By blackcoffeedialogues Posted in Meetings

Z

One of the guys I work with is pretty much the nicest person you’ll ever meet. He’s the one that’s got your back on the retail line. He sticks around when a customer starts freakin’ out on you and acting like they just got back from the DMV, dentist, or vet where their puppy was shot and it’s pretty much all your fault. While I would stand there and get angry, my friend Z would jump in the conversation and smooth everything over with a kind word and sympathetic ear.

So, I like working with him. He gets it.

I was having another bad day … on Christmas Eve no less. When I saw Z walk through the door, I decided to ignore my boss’s cleaning instructions and join Z in his area. It was Christmas for Pete’s sake. I needed some love.

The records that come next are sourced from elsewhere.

Enzyme: EC 2.7.7.48: RNA-directed RNA polymerase.
Protein in Cucumber mosaic virus: cucumber cotyledons infected with [Clark 1974]; Nicotiana tabacum infected with [Quadt 1991]; Cucumis sativus seedlings infected with [Gill 1981, Kumarasamy 1979]
Protein in Coxsackievirus B3: studied in [Jabafi 2007, Gruez 2008, Shen 2017]
Names used in Coxsackievirus B3: CVB3 RdRp [Jabafi 2007]; protein 3Dpol [Jabafi 2007]; RDRP [Jabafi 2007, Gruez 2008]; RNA-dependent RNA polymerase [Jabafi 2007, Gruez 2008, Shen 2017]; 3Dpol [Gruez 2008, Shen 2017]
Protein in Caenorhabditis elegans: studied in [Iyer 2003, Esmaeili 2009]; gene rrf-3 [Gent 2009]; ego-1 (G5EBQ3), rrf-1 (G5ECM1) (ego-1 (G5EBQ3): isoform ego-1; rrf-1 (G5ECM1): isoform rrf-1) [Duan 2013]
Names used in Caenorhabditis elegans: RDRP [Gent 2009, Esmaeili 2009]; RRF-3 [Gent 2009]; ego-1 [Esmaeili 2009]; RNA-dependent RNA polymerase [Esmaeili 2009]; ego-11 [Duan 2013]; rrf-1 [Duan 2013]
Protein in black beetle virus: Drosophila melanogaster infected with [Guarino 1981]
Protein in Severe acute respiratory syndrome-related coronavirus: i.e. SARS-CoV [Tang 2009]; rep (P0C6X7) (replicase polyprotein 1ab) [Ahn 2012]; rep (P0C6X7) (human, i.e. SARS-CoV) [Morse 2020]
Names used in Severe acute respiratory syndrome-related coronavirus: RDRP [Tang 2009, Ahn 2012, Morse 2020]; RNA-dependent RNA polymerase [Tang 2009]; nonstructural protein 12 [Ahn 2012]; nsp12 [Ahn 2012]
Protein in Respiratory syncytial virus type A: L (X5F520) [Balakrishnan 2020]
Names used in Respiratory syncytial virus type A: L/P RdRP [Balakrishnan 2020]; RNA-dependent RNA polymerase [Balakrishnan 2020]
Protein in Murine norovirus 1: i.e. MNV-1 [Hyde 2009]; ORF1 (Q80J95) [Smertina 2019]
Names used in Murine norovirus 1: NS7 [Hyde 2009]; RNA-dependent RNA polymerase [Hyde 2009, Smertina 2019]; RDRP [Smertina 2019]
Protein in Oryza sativa: SHL2 (Q8LHH9) [Iyer 2003]; 149 pseudogenes [Guo 2009]; isoform RDR 6 [Song 2012]; cv. Zhongxian 3037 [Liu 2020]
Names used in Oryza sativa: RDR2 [Guo 2009]; RNA-dependent RNA polymerase [Guo 2009]; OsRDR6 [Liu 2020]; RDR6 [Liu 2020]; RNA-dependent RNA polymerase 6 [Liu 2020]
Protein in Dengue virus type 3: pol (Q6DLV0) (viral polyprotein) [Noble 2013]; studied in [Konkolova 2020, BRENDA reference 760229]
Names used in Dengue virus type 3: NS5 [Konkolova 2020]; RDRP [Konkolova 2020, BRENDA reference 760229]; RNA-dependent RNA polymerase [Konkolova 2020, BRENDA reference 760229]; NS5 (consists of a C-terminal RNA-dependent RNA polymerase domain and an N-terminal methyltransferase domain) [BRENDA reference 760229]
Protein in Cucumis sativus: A0A0S1YCZ4, A0A0S1YCZ7, A0A1D8RK46, RDR1a (E9NWK6), RDR1 (H3K3Y9) [Leibman 2018]
Names used in Cucumis sativus: RDR1 [Leibman 2018]; RDR1a [Leibman 2018]; RDR1b [Leibman 2018]; RDR1c [Leibman 2018]; RDR1c2 [Leibman 2018]; RNA-dependent RNA polymerase 1 [Leibman 2018]
Protein in Brome mosaic virus: Hordeum vulgare leaf infected with [Hadidi 1973, Quadt 1990]
Protein in Nicotiana tabacum: infected with alfalfa mosaic virus. The synthesis of the viral RNA is mediated by a pre-existing host enzyme, possibly modified by virus-coded proteins [Clerx 1978]; tobacco contains an RNA replicating capability, the amount of which is increased by infection with an RNA virus without noticeable changes in its enzymatic properties [Ikegami 1979]; RdRP (Q9ZRY7) [Iyer 2003]; studied in [Ying 2010]

References:
[Hadidi 1973] Hadidi, A.; Fraenkel-Conrat, H. Characterization and specificity of soluble RNA polymerase of Brome mosaic virus (1973), Virology, 52, 363-372.
[Clark 1974] Clark, G.L.; Peden, K.W.C.; Symons, R.H. Cucumber mosaic virus-induced RNA polymerase: partial purification and properties of the template-free enzyme (1974), Virology, 62, 434-444.
[Quadt 1991] Quadt, R.; Jaspars, E.M.J. Characterization of Cucumber mosaic virus RNA-dependent RNA polymerase (1991), FEBS Lett., 279, 273-276.
[Quadt 1990] Quadt, R.; Jaspars, E.M.J. Purification and characterization of Brome mosaic virus RNA-dependent RNA polymerase (1990), Virology, 178, 189-194.
[Clerx 1978] Clerx, C.M.; Bol, J.F. Properties of solubilized RNA-dependent RNA polymerase from Alfalfa mosaic virus-infected and healthy tobacco plants (1978), Virology, 91, 453-463.
[Gill 1981] Gill, D.S.; Kumarasamy, R.; Symons, R.H. Cucumber mosaic virus-induced RNA replicase: solubilisation and partial purification of the particulate enzyme (1981), Virology, 113, 1-8.
[Kumarasamy 1979] Kumarasamy, R.; Symons, R.H. Extensive purification of the cucumber mosaic virus-induced RNA replicase (1979), Virology, 96, 622-632.
[Guarino 1981] Guarino, L.A.; Kaesberg, P. Isolation and characterization of an RNA-dependent RNA polymerase from Black beetle virus-infected Drosophila melanogaster cells (1981), J. Virol., 40, 379-386.
[Ikegami 1979] Ikegami, M.; Fraenkel-Conrat, H. Characterization of the RNA-dependent RNA polymerase of tobacco leaves (1979), J. Biol. Chem., 254, 149-154.
[Iyer 2003] Iyer, L.M.; Koonin, E.V.; Aravind, L. Evolutionary connection between the catalytic subunits of DNA-dependent RNA polymerases and eukaryotic RNA-dependent RNA polymerases and the origin of RNA polymerases (2003), BMC Struct. Biol., 3, 1-23.
[Jabafi 2007] Jabafi, I.; Selisko, B.; Coutard, B.; De Palma, A.M.; Neyts, J.; Egloff, M.P.; Grisel, S.; Dalle, K.; Campanacci, V.; Spinelli, S.; Cambillau, C.; Canard, B.; Gruez, A. Improved crystallization of the coxsackievirus B3 RNA-dependent RNA polymerase (2007), Acta Crystallogr. Sect. F, 63, 495-498.
[Gruez 2008] Gruez, A.; Selisko, B.; Roberts, M.; Bricogne, G.; Bussetta, C.; Jabafi, I.; Coutard, B.; De Palma, A.M.; Neyts, J.; Canard, B. The crystal structure of coxsackievirus B3 RNA-dependent RNA polymerase in complex with its protein primer VPg confirms the existence of a second VPg binding site on Picornaviridae polymerases (2008), J. Virol., 82, 9577-9590.
[Tang 2009] Tang, X.; Li, G.; Vasilakis, N.; Zhang, Y.; Shi, Z.; Zhong, Y.; Wang, L.F.; Zhang, S. Differential stepwise evolution of SARS coronavirus functional proteins in different host species (2009), BMC Evol. Biol., 9, 52.
[Gent 2009] Gent, J.I.; Schvarzstein, M.; Villeneuve, A.M.; Gu, S.G.; Jantsch, V.; Fire, A.Z.; Baudrimont, A. A Caenorhabditis elegans RNA-directed RNA polymerase in sperm development and endogenous RNA interference (2009), Genetics, 183, 1297-1314.
[Esmaeili 2009] Esmaeili, F. Enhancement of RNA interference effect in P19 EC cells by an RNA-dependent RNA polymerase (2009), Iran. Biomed. J., 13, 19-25.
[Hyde 2009] Hyde, J.L.; Sosnovtsev, S.V.; Green, K.Y.; Wobus, C.; Virgin, H.W.; Mackenzie, J.M. Mouse norovirus replication is associated with virus-induced vesicle clusters originating from membranes derived from the secretory pathway (2009), J. Virol., 83, 9709-9719.
[Guo 2009] Guo, X.; Zhang, Z.; Gerstein, M.B.; Zheng, D. Small RNAs originated from pseudogenes: cis- or trans-acting? (2009), PLoS Comput. Biol., 5, e1000449.
[Ahn 2012] Ahn, D.G.; Choi, J.K.; Taylor, D.R.; Oh, J.W. Biochemical characterization of a recombinant SARS coronavirus nsp12 RNA-dependent RNA polymerase capable of copying viral RNA templates (2012), Arch. Virol., 157, 2095-2104.
[Duan 2013] Duan, G.; Saint, R.B.; Helliwell, C.A.; Behm, C.A.; Wang, M.B.; Waterhouse, P.M.; Gordon, K.H. C. elegans RNA-dependent RNA polymerases rrf-1 and ego-1 silence Drosophila transgenes by differing mechanisms (2013), Cell. Mol. Life Sci., 70, 1469-1481.
[Noble 2013] Noble, C.G.; Lim, S.P.; Chen, Y.L.; Liew, C.W.; Yap, L.; Lescar, J.; Shi, P.Y. Conformational flexibility of the dengue virus RNA-dependent RNA polymerase revealed by a complex with an inhibitor (2013), J. Virol., 87, 5291-5295.
[Ying 2010] Ying, X.B.; Dong, L.; Zhu, H.; Duan, C.G.; Du, Q.S.; Lv, D.Q.; Fang, Y.Y.; Garcia, J.A.; Fang, R.X.; Guo, H.S. RNA-dependent RNA polymerase 1 from Nicotiana tabacum suppresses RNA silencing and enhances viral infection in Nicotiana benthamiana (2010), Plant Cell, 22, 1358-1372.
[Song 2012] Song, X.; Wang, D.; Ma, L.; Chen, Z.; Li, P.; Cui, X.; Liu, C.; Cao, S.; Chu, C.; Tao, Y.; Cao, X. Rice RNA-dependent RNA polymerase 6 acts in small RNA biogenesis and spikelet development (2012), Plant J., 71, 378-389.
[Morse 2020] Morse, J.; Lalonde, T.; Xu, S.; Liu, W. Learning from the Past Possible urgent prevention and treatment options for severe acute respiratory infections caused by 2019-nCoV (2020), ChemBioChem, 21, 730-738 .
[Balakrishnan 2020] Balakrishnan, A.; Price, E.; Luu, C.; Shaul, J.; Wartchow, C.; Cantwell, J.; Vo, T.; DiDonato, M.; Spraggon, G.; Hekmat-Nejad, M. Biochemical characterization of respiratory syncytial virus RNA-dependent RNA polymerase complex (2020), ACS Infect. Dis., 6, 2800-2811 .
[Konkolova 2020] Konkolova, E.; Dejmek, M.; Hrebabecky, H.; Sala, M.; Boeserle, J.; Nencka, R.; Boura, E. Remdesivir triphosphate can efficiently inhibit the RNA-dependent RNA polymerase from various flaviviruses (2020), Antiviral Res., 182, 104899 .
[Smertina 2019] Smertina, E.; Urakova, N.; Strive, T.; Frese, M. Calicivirus RNA-dependent RNA polymerases Evolution, structure, protein dynamics, and function (2019), Front. Microbiol., 10, 1280 .
[Shen 2017] Shen, H.; Deng, M.; Zhang, Y. Effects of mutations on active site conformation and dynamics of RNA-dependent RNA polymerase from Coxsackievirus B3 (2017), J. Mol. Graph. Model., 77, 330-337 .
[Leibman 2018] Leibman, D.; Kravchik, M.; Wolf, D.; Haviv, S.; Weissberg, M.; Ophir, R.; Paris, H.S.; Palukaitis, P.; Ding, S.W.; Gaba, V.; Gal-On, A. Differential expression of cucumber RNA-dependent RNA polymerase 1 genes during antiviral defence and resistance (2018), Mol. Plant Pathol., 19, 300-312 .
[Liu 2020] Liu, C.; Shen, Y.; Qin, B.; Wen, H.; Cheng, J.; Mao, F.; Shi, W.; Tang, D.; Du, G.; Li, Y.; Wu, Y.; Cheng, Z. Oryza sativa RNA-dependent RNA polymerase 6 contributes to double-strand break formation in meiosis (2020), Plant Cell, 32, 3273-3289 .
[BRENDA reference 760229] BRENDA reference 760229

I was crouched like some Geico cave man, trying to pull stock forward on the shelves and explain my life to a man I knew only by his work habits. What the hell. I lay it all on the table for my man Z to figure out. Lord knows I spent most of my life trying to figure it out myself. I might as well let Z have a go.

Broad shoulders and tattooed wrists make Z seem very in control. Really, the only indiction that he’s different is that he always listens to what you have to say … And I mean honestly LISTENS to the point you feel uncomfortable with all the direct eye contact and realness going on. He seemed like a good person to share my life with.

A few years ago I was dangerous to myself. Still am, now that I think about it. There’s nothing more dangerous than the power to destroy your life. I told Z all  about my struggles … about the intense lows, the darkness that never really leaves, that kind of crap. He didn’t really look at me, you know? He kept straightening shelves, crouching down, reaching to the back rows, occasionally grunting to show that he cared. Finally he cut me off.

“You’re not alone,” he said. “When my brother died, I couldn’t handle it. I broke down. Things got pretty bad.”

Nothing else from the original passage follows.